Look below for the line holding "Identifier: GO:0004198" and the line holding "- CHDH (choline dehydrogenase)". Transcribe exactly those lines and all lines between them, nothing more.

▶

# regulation of gastrulation (GO:0010470)

Organism: Caenorhabditis elegans
Source: WormEnrichr library GO Biological Process GeneRIF Predicted zscore
Set type: genes predicted for the term from their co-expression with genes already linked to it

Genes (200):
afd-1, ama-1, ani-1, apr-1, arid-1, atg-9, atm-1, attf-3, B0511.12, baz-2, bltp-2, C06B8.7, cam-1, cbp-1, ccar-1, ccr-4, cdc-25.2, cdh-4, chd-3, chd-7, cip-2A, citk-1, citk-2, cmtr-1, cnk-1,
cnt-2, coh-1, cpt-1, crb-1, crml-1, csk-1, dcap-2, depd-5, dhhc-8, dip-2, dlg-1, dpy-21, dpy-28, ebax-1, efn-4, egl-27, emb-5, F12F6.1, F31A3.5, F46H5.4, F56C9.10, fnip-2, fzr-1, gck-4, gei-4,
gei-8, gex-2, gld-4, gldi-3, gls-1, grdn-1, gsox-1, H05C05.1, hcp-1, hcp-6, hda-1, hecd-1, hex-3, him-1, hmp-1, hmp-2, hpo-11, hrpr-1, hrpu-1, hsr-9, icp-1, ifet-1, igcm-3, inx-3, isw-1,
jmjd-2, K10C3.4, kin-4, lam-3, lat-1, let-418, let-526, let-711, let-765, lex-1, lin-13, lin-36, lin-38, M03C11.3, M106.2, mab-20, maco-1, magi-1, mask-1, math-33, mbk-2, mcd-1, mcm-2, mcm-7, mel-11,
mel-28, mep-1, mig-38, mrck-1, mtm-3, nhl-2, nlr-1, noca-1, npp-10, npp-14, npp-21, npp-3, npp-7, npp-8, nurf-1, par-3, par-4, pat-3, pbrm-1, phf-10, pis-1, plx-1, pole-1, ppm-1.D, pqe-1,
pqn-20, pqn-59, pqn-65, pqn-87, prp-8, ptp-3, R09E10.5, rbc-2, rbm-26, rbr-2, rga-4, rga-9, rgr-1, rig-4, sam-10, sas-1, sax-2, sax-3, scc-2, scc-3, sdc-3, set-16, set-26, sfa-1, sin-3,
sma-1, smc-3, smc-4, smk-1, snf-6, snrp-200, sop-3, spat-3, spc-1, spt-5, sptf-3, src-1, srgp-1, ssl-1, sumv-1, sup-17, sup-26, sur-2, swsn-4, swsn-7, T24B8.7, taf-6.2, tam-1, ten-1, tim-1,
tlk-1, tmem-131, tol-1, top-2, trcs-2, tres-1, trpp-9, trr-1, tsct-2, ubr-5, unc-34, unc-40, unc-71, unc-84, vab-1, W04A8.6, wnk-1, wve-1, xpo-1, Y48G1C.8, Y50D7A.8, Y77E11A.7, zfp-1, ZK688.5, ztf-6
- Mat1a: is active in, IDA PMID:11320206; IBA
- Mcl1: located in, IDA PMID:16543145; IEA
- Mcrip2: is active in, IDA PMID:34088848
- Mdh1: is active in, IDA PMID:5770240; IBA | located in, ISO; IEA
- Mdm2: is active in, IEA; ISO | located in, TAS; ISO
- Mecp2: located in, IDA (part of astrocyte; part of cerebral cortex) PMID:15939091
- Mecr: located in, ISO PMID:9795230
- Mef2c (myocyte enhancer factor 2C): located in, ISS (part of CA1 field of hippocampus); ISO
- Meig1: is active in, IBA | located in, IDA (part of secondary spermatocyte) PMID:25715396
- Mgll: located in, IDA PMID:18096503; IEA
- Mid1ip1: is active in, IDA PMID:20457939; IBA | located in, IDA PMID:20457939
- Midn: located in, IDA (part of type B pancreatic cell) PMID:24187134; IDA (part of hepatocyte) PMID:24187134; IEA
- Mien1: is active in, IBA | located in, IDA PMID:17503775; IEA; ISO
- Mir208b (microRNA 208b): located in, IDA PMID:24137001
- Mkln1: located in, IDA PMID:18710924; IDA PMID:9724633; IEA; ISO
- Mmachc: is active in, IEA; ISO PMID:23270877 | located in, IEA
- Mmadhc: is active in, IEA; ISO PMID:23270877
- Mmp3: located in, IDA PMID:20969476
- Mndal: colocalizes with, ISO | is active in, IBA | located in, ISO
- Mocs2: is active in, IBA; ISO; ISO PMID:15073332 | located in, IEA; ISS; ISO
- Mocs3: is active in, ISO; ISO PMID:23593335 | located in, IEA; ISS; ISO
- Mov10: is active in, IBA | located in, IDA PMID:28662698; TAS; ISO
- Mpi: is active in, IDA PMID:12122025; IBA
- Mt1 (metallothionein 1): located in, IDA PMID:9358851; TAS
- Mthfd1: is active in, IDA PMID:15611115; IDA PMID:16150419; IBA | located in, IEA; ISO
- Mthfr: is active in, IDA PMID:11181567; IBA
- Mtmr2: located in, TAS; ISS; ISO; IEA
- Mtmr7: located in, IDA PMID:12890864; TAS; IEA; ISO
- Mtor: is active in, IEA; ISO | located in, IDA PMID:16915281; IDA (part of fibroblast) PMID:18347059; IEA; ISO
- Mtrr: is active in, IBA; ISO PMID:18221906 | located in, ISO
- Mup1: located in, IDA PMID:6643987
- Mvd: is active in, IDA PMID:12736493; IBA | located in, IDA PMID:12736493; IEA; ISO
- Mvk: is active in, IDA PMID:36189795; IBA; ISO | located in, IEA; ISO
- Myb: located in, IDA PMID:16162816; ISO
- Myd88: located in, IDA PMID:16751103; IEA; ISO
- N4bp1 (NEDD4 binding protein 1): located in, IDA PMID:32971525; IEA
- N4bp2: located in, IDA PMID:11717310
- Nadk: is active in, IMP PMID:28923496; IBA | located in, ISS PMID:11594753
- Nadsyn1: is active in, IDA PMID:25423279; IDA PMID:38239078; IMP PMID:38357931 | located in, IEA
- Nampt: is active in, IDA PMID:28752046 | located in, TAS
- Nanp: is active in, ISO; ISO PMID:16237198
- Nans: is active in, IDA PMID:10873658; ISO; IEA | located in, IDA PMID:10873658; IEA
- Naprt: is active in, IDA PMID:25223558; IBA | located in, ISS; IEA; ISO
- Naxd: located in, IDA PMID:24611804
- Naxe: located in, IDA PMID:24611804
- Nbea: is active in, IBA | located in, IDA PMID:11102458; TAS
- Ncf1: located in, TAS PMID:10891396; IEA; ISO; ISO PMID:10647999
- Ncf2: located in, IEA; ISO; ISO PMID:10647999
- Ndn: located in, IDA (part of brain) PMID:10965153; IDA (part of neuron of the forebrain; part of arcuate nucleus) PMID:22514318; ISO
- Nedd4: located in, IDA PMID:19794060; IDA PMID:9182527; IEA; ISO
- Nfatc2: located in, IDA PMID:31787876; IDA (part of T cell) PMID:8235597; IDA (part of thymus) PMID:8973343; TAS; 2 more
- Nfatc3: located in, IDA (part of CNS neuron (sensu Vertebrata); part of brain) PMID:20530871; ISO
- Nfatc4: located in, IDA PMID:16803872; IDA (part of fibroblast) PMID:17242187; IDA (part of CNS neuron (sensu Vertebrata); part of cochlear nucleus) PMID:18354019; IDA PMID:22586092; 2 more
- Nfe2l2: located in, IDA PMID:23043106; TAS; IEA; ISO
- Nfkb1: located in, IDA (part of thymocyte) PMID:11931770; IEA; ISO
- Nfkbia: is active in, IBA | located in, IDA PMID:11799106; IEA; ISO; ISO PMID:19414010
- Nfs1: is active in, IBA; ISO; ISO PMID:23593335 | located in, ISS; IEA; ISO
- Nfu1 (NFU1 iron-sulfur cluster scaffold): located in, IEA; ISO; ISO PMID:12915448
- Ngb: located in, IDA PMID:22659017; IEA
- Niban2: located in, IDA PMID:21148485; IEA; ISO
- Nin: located in, IDA (part of neuron) PMID:27565344
- Nisch (nischarin): located in, IDA PMID:11121431; IEA; ISO
- Nlrc4: located in, IDA PMID:22885697; TAS; IEA; ISO
- Nlrc5: is active in, IBA | located in, IDA PMID:20639463; IEA; ISO
- Nlrp3: is active in, ISO | located in, TAS; IEA
- Nlrp5: is active in, IBA | located in, IDA PMID:10433232
- Nlrp6 (NLR family, pyrin domain containing 6): is active in, ISS; IEA; ISO
- Nmnat2: is active in, IDA PMID:20126265; IMP PMID:30909324; IMP PMID:38282024 | located in, IEA; ISO
- Nmrk1: is active in, IDA PMID:28752046 | located in, IEA
- Nmrk2: is active in, IDA PMID:28752046 | located in, IEA
- Nnmt: is active in, IDA PMID:9464457; IBA | located in, IDA (part of liver) PMID:8845860; IEA; ISO
- Nod2 (nucleotide-binding oligomerization domain containing 2): is active in, IBA; ISO | located in, TAS; ISS; ISO
- Nos2: is active in, IBA | located in, TAS PMID:12855682; IEA; ISO
- Npm1: located in, IDA PMID:18809582
- Nr1i3: located in, IDA PMID:12885400
Organism: Candida albicans SC5314
Source: Gene Ontology annotations
Aspect: molecular function
Evidence codes: IEA electronic annotation; IMP mutant phenotype; ISS sequence or structural similarity

Genes annotated directly (1):
- RIM13 (Rim13p): enables, IMP PMID:15189995; IEA; ISS PMID:12819929

GO term: calcium-dependent cysteine-type endopeptidase activity
Catalysis of the hydrolysis of nonterminal peptide bonds in a polypeptide chain by a mechanism using a cysteine residue at the enzyme active center, and requiring the presence of calcium.
Identifier: GO:0004198
Parent terms: is a cysteine-type endopeptidase activity
microRNA set: positive regulation of neuron apoptotic process
Species: Mus musculus
Database: miEAA, miRPathDB GO Biological process mature

microRNAs (1):
- mmu-miR-2861
Gene list: TMEM70
Species: Homo sapiens
Database: Enrichr library BioPlex 2017
Set type: proteins that physically interact with the named protein or belong to its complex
Resource: http://bioplex.hms.harvard.edu/

Genes (19):
- RTN1 (reticulon 1)
- CPT2 (carnitine palmitoyltransferase 2)
- TOP3A (DNA topoisomerase III alpha)
- MAEA (macrophage erythroblast attacher, E3 ubiquitin ligase)
- FDXR (ferredoxin reductase)
- NARS2 (asparaginyl-tRNA synthetase 2, mitochondrial)
- ACTBL2 (actin beta like 2)
- ACSS1 (acyl-CoA synthetase short chain family member 1)
- DHRS4 (dehydrogenase/reductase 4)
- ZMYND19 (zinc finger MYND-type containing 19)
- CPS1 (carbamoyl-phosphate synthase 1)
- MCCC1 (methylcrotonyl-CoA carboxylase subunit 1)
- MTIF2 (mitochondrial translational initiation factor 2)
- IARS2 (isoleucyl-tRNA synthetase 2, mitochondrial)
- CHDH (choline dehydrogenase)
- MIPEP (mitochondrial intermediate peptidase)
- COQ6 (coenzyme Q6, monooxygenase)
- HSPD1 (heat shock protein family D (Hsp60) member 1)
- ACSF3 (acyl-CoA synthetase family member 3)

◀

Reply:
Identifier: GO:0004198
Parent terms: is a cysteine-type endopeptidase activity
microRNA set: positive regulation of neuron apoptotic process
Species: Mus musculus
Database: miEAA, miRPathDB GO Biological process mature

microRNAs (1):
- mmu-miR-2861
Gene list: TMEM70
Species: Homo sapiens
Database: Enrichr library BioPlex 2017
Set type: proteins that physically interact with the named protein or belong to its complex
Resource: http://bioplex.hms.harvard.edu/

Genes (19):
- RTN1 (reticulon 1)
- CPT2 (carnitine palmitoyltransferase 2)
- TOP3A (DNA topoisomerase III alpha)
- MAEA (macrophage erythroblast attacher, E3 ubiquitin ligase)
- FDXR (ferredoxin reductase)
- NARS2 (asparaginyl-tRNA synthetase 2, mitochondrial)
- ACTBL2 (actin beta like 2)
- ACSS1 (acyl-CoA synthetase short chain family member 1)
- DHRS4 (dehydrogenase/reductase 4)
- ZMYND19 (zinc finger MYND-type containing 19)
- CPS1 (carbamoyl-phosphate synthase 1)
- MCCC1 (methylcrotonyl-CoA carboxylase subunit 1)
- MTIF2 (mitochondrial translational initiation factor 2)
- IARS2 (isoleucyl-tRNA synthetase 2, mitochondrial)
- CHDH (choline dehydrogenase)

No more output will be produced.